■ Task to carry out
When the string "PMID" is part of a line in the data below, report the whole line.

++++ Material provided

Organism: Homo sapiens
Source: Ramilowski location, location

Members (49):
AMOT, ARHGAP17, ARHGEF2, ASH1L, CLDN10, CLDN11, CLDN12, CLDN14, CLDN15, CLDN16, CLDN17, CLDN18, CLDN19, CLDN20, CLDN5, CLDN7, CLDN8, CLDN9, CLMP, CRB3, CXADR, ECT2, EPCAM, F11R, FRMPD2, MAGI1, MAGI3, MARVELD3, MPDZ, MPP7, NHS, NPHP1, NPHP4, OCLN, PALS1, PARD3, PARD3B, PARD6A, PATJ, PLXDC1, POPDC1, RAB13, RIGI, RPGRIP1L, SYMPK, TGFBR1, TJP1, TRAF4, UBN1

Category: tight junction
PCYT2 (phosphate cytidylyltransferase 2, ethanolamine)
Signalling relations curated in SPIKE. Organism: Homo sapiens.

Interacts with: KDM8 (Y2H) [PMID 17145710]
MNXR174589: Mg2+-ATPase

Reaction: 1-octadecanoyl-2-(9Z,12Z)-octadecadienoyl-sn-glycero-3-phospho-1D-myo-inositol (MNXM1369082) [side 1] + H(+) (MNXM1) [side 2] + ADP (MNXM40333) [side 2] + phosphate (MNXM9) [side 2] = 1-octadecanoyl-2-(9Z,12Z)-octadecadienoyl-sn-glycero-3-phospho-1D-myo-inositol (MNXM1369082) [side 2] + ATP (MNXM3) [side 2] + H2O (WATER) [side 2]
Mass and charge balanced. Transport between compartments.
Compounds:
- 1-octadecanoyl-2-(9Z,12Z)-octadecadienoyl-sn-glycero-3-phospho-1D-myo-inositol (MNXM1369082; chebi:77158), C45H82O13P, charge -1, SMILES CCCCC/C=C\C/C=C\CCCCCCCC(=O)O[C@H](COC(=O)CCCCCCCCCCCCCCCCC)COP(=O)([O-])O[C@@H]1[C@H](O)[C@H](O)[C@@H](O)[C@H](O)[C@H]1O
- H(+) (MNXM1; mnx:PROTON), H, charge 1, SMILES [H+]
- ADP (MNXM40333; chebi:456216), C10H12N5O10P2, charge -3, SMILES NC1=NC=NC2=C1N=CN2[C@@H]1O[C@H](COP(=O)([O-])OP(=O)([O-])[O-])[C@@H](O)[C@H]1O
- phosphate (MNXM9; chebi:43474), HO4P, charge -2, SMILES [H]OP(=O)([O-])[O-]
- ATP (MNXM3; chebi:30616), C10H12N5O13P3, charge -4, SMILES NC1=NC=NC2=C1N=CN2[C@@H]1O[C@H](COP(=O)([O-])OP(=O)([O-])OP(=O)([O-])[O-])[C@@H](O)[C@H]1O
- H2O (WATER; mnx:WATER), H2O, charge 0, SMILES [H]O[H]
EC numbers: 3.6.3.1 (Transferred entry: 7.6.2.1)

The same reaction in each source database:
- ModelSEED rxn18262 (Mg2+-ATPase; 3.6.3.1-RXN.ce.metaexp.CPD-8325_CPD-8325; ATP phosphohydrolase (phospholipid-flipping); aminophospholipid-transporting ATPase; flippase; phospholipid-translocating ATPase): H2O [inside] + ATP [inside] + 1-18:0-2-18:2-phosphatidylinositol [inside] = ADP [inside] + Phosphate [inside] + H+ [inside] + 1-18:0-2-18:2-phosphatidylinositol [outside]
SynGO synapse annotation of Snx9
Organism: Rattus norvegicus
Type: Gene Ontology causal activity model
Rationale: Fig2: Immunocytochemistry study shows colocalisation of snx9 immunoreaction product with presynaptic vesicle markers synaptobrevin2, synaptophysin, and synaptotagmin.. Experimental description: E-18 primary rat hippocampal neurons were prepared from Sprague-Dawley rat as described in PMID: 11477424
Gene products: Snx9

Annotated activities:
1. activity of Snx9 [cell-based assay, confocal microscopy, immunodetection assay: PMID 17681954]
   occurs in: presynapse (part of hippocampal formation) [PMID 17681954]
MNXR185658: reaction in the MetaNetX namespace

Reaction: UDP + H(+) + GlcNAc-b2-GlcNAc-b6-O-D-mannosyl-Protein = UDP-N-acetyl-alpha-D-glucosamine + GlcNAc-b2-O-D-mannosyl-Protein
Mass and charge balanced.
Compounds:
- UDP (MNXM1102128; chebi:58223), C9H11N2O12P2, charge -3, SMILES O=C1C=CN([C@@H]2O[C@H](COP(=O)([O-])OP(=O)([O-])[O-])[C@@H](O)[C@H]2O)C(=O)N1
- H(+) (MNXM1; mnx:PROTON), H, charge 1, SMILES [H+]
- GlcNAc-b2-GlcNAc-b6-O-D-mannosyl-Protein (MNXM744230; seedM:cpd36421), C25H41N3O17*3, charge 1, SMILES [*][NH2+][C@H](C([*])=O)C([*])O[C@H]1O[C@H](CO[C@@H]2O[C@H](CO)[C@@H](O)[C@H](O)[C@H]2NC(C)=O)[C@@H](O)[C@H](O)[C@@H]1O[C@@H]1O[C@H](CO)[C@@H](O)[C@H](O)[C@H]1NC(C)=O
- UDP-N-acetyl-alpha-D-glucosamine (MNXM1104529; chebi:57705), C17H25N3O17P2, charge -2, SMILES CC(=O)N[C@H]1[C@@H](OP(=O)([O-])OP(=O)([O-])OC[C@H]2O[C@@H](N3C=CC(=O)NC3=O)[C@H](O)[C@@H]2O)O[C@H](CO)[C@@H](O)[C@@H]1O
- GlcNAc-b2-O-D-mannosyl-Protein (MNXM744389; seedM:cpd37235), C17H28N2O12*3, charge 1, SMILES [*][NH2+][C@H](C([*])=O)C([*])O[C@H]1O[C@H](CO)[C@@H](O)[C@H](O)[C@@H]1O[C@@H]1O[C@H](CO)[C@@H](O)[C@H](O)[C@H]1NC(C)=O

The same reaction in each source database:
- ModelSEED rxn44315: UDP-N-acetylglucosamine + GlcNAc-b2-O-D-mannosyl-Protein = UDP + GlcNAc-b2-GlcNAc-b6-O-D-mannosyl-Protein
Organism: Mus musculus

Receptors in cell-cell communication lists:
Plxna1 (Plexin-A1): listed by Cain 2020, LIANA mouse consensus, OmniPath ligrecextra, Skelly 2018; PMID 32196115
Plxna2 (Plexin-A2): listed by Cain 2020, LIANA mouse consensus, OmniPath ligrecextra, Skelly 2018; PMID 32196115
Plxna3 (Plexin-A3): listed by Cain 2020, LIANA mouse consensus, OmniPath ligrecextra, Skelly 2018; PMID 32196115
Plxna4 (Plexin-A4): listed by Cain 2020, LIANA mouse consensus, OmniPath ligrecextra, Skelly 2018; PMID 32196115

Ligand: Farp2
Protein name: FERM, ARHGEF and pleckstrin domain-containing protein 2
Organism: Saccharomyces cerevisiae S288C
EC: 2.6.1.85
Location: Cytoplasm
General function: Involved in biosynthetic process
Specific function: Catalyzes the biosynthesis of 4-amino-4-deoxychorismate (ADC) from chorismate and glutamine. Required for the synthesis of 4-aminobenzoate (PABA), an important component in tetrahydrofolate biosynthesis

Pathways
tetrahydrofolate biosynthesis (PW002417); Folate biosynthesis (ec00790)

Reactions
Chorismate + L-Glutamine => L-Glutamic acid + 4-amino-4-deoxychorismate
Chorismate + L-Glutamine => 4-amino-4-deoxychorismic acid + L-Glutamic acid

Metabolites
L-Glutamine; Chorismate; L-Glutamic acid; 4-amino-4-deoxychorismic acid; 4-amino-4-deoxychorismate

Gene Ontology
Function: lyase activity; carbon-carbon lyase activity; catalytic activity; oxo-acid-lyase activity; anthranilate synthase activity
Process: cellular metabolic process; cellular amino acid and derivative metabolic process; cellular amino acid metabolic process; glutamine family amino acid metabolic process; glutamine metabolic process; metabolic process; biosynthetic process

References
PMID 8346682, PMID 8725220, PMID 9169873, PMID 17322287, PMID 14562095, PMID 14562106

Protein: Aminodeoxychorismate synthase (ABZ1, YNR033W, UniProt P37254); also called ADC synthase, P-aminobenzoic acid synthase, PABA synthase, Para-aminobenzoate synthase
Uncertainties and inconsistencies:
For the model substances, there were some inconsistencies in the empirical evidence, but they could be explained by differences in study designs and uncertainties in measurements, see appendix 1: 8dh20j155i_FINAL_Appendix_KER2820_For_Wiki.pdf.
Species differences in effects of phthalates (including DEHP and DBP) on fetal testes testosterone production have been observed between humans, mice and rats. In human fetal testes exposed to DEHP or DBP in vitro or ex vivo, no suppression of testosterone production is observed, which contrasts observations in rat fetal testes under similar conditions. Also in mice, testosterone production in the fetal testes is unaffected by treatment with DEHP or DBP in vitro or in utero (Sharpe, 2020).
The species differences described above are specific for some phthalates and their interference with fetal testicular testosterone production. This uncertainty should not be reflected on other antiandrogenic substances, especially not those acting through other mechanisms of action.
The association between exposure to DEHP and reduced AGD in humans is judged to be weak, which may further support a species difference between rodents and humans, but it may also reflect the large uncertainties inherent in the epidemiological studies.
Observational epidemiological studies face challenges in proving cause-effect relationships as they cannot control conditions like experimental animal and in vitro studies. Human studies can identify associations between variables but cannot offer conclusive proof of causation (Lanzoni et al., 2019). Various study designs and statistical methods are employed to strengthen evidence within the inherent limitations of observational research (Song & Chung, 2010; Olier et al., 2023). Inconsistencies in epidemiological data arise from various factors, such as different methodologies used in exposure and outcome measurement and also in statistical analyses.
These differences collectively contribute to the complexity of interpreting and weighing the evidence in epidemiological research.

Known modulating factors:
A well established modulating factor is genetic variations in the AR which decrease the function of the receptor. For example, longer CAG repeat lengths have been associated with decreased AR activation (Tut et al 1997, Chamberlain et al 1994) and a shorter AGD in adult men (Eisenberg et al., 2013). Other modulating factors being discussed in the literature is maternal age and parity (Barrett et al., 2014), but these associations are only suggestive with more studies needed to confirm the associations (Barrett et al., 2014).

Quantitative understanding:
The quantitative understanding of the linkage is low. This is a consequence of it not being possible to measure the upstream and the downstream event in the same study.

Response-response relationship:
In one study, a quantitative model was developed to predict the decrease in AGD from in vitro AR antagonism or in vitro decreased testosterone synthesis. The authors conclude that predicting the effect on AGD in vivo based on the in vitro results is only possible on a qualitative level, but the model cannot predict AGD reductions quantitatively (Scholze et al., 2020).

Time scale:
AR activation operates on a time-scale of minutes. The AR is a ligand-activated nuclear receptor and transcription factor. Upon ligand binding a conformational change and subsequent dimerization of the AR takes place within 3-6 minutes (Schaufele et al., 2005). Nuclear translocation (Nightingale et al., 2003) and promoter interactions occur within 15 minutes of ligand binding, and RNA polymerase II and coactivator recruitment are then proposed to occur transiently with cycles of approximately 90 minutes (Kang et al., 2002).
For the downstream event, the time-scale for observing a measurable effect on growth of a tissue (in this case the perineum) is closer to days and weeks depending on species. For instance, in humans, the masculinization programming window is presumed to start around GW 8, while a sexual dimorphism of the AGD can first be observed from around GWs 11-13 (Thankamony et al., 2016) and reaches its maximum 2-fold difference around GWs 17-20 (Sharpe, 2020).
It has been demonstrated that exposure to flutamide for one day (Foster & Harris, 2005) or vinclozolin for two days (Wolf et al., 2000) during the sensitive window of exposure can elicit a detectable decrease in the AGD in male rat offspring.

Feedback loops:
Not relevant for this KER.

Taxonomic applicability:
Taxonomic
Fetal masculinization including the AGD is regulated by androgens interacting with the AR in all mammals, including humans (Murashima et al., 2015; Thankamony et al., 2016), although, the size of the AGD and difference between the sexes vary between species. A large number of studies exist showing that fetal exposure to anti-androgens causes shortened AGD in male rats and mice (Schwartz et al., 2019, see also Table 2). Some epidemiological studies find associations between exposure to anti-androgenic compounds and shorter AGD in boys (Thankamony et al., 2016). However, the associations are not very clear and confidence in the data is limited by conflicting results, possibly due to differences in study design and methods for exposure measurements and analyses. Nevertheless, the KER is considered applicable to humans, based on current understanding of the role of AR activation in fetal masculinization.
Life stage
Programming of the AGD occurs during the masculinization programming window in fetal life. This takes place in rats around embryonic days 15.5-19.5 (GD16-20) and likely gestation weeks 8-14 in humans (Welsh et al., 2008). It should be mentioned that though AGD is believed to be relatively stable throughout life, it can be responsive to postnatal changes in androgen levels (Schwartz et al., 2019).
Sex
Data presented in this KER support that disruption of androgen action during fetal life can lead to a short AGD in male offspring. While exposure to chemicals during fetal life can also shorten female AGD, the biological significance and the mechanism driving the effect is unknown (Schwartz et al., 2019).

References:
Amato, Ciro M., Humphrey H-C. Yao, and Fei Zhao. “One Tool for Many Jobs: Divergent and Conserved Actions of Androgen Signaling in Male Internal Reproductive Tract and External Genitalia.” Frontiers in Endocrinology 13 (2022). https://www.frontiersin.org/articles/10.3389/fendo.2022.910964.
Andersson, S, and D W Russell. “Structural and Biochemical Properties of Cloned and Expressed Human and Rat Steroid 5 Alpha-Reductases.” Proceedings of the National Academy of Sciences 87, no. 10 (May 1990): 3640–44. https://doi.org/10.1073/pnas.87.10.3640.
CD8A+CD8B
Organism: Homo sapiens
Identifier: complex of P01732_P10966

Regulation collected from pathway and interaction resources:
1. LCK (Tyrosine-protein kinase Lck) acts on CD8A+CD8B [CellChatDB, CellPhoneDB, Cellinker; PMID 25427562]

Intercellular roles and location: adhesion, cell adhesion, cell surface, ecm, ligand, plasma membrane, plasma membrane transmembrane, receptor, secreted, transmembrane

++++++++

■ Written reply
Interacts with: KDM8 (Y2H) [PMID 17145710]
Rationale: Fig2: Immunocytochemistry study shows colocalisation of snx9 immunoreaction product with presynaptic vesicle markers synaptobrevin2, synaptophysin, and synaptotagmin.. Experimental description: E-18 primary rat hippocampal neurons were prepared from Sprague-Dawley rat as described in PMID: 11477424
1. activity of Snx9 [cell-based assay, confocal microscopy, immunodetection assay: PMID 17681954]
   occurs in: presynapse (part of hippocampal formation) [PMID 17681954]
Plxna1 (Plexin-A1): listed by Cain 2020, LIANA mouse consensus, OmniPath ligrecextra, Skelly 2018; PMID 32196115
Plxna2 (Plexin-A2): listed by Cain 2020, LIANA mouse consensus, OmniPath ligrecextra, Skelly 2018; PMID 32196115
Plxna3 (Plexin-A3): listed by Cain 2020, LIANA mouse consensus, OmniPath ligrecextra, Skelly 2018; PMID 32196115
Plxna4 (Plexin-A4): listed by Cain 2020, LIANA mouse consensus, OmniPath ligrecextra, Skelly 2018; PMID 32196115
PMID 8346682, PMID 8725220, PMID 9169873, PMID 17322287, PMID 14562095, PMID 14562106
1. LCK (Tyrosine-protein kinase Lck) acts on CD8A+CD8B [CellChatDB, CellPhoneDB, Cellinker; PMID 25427562]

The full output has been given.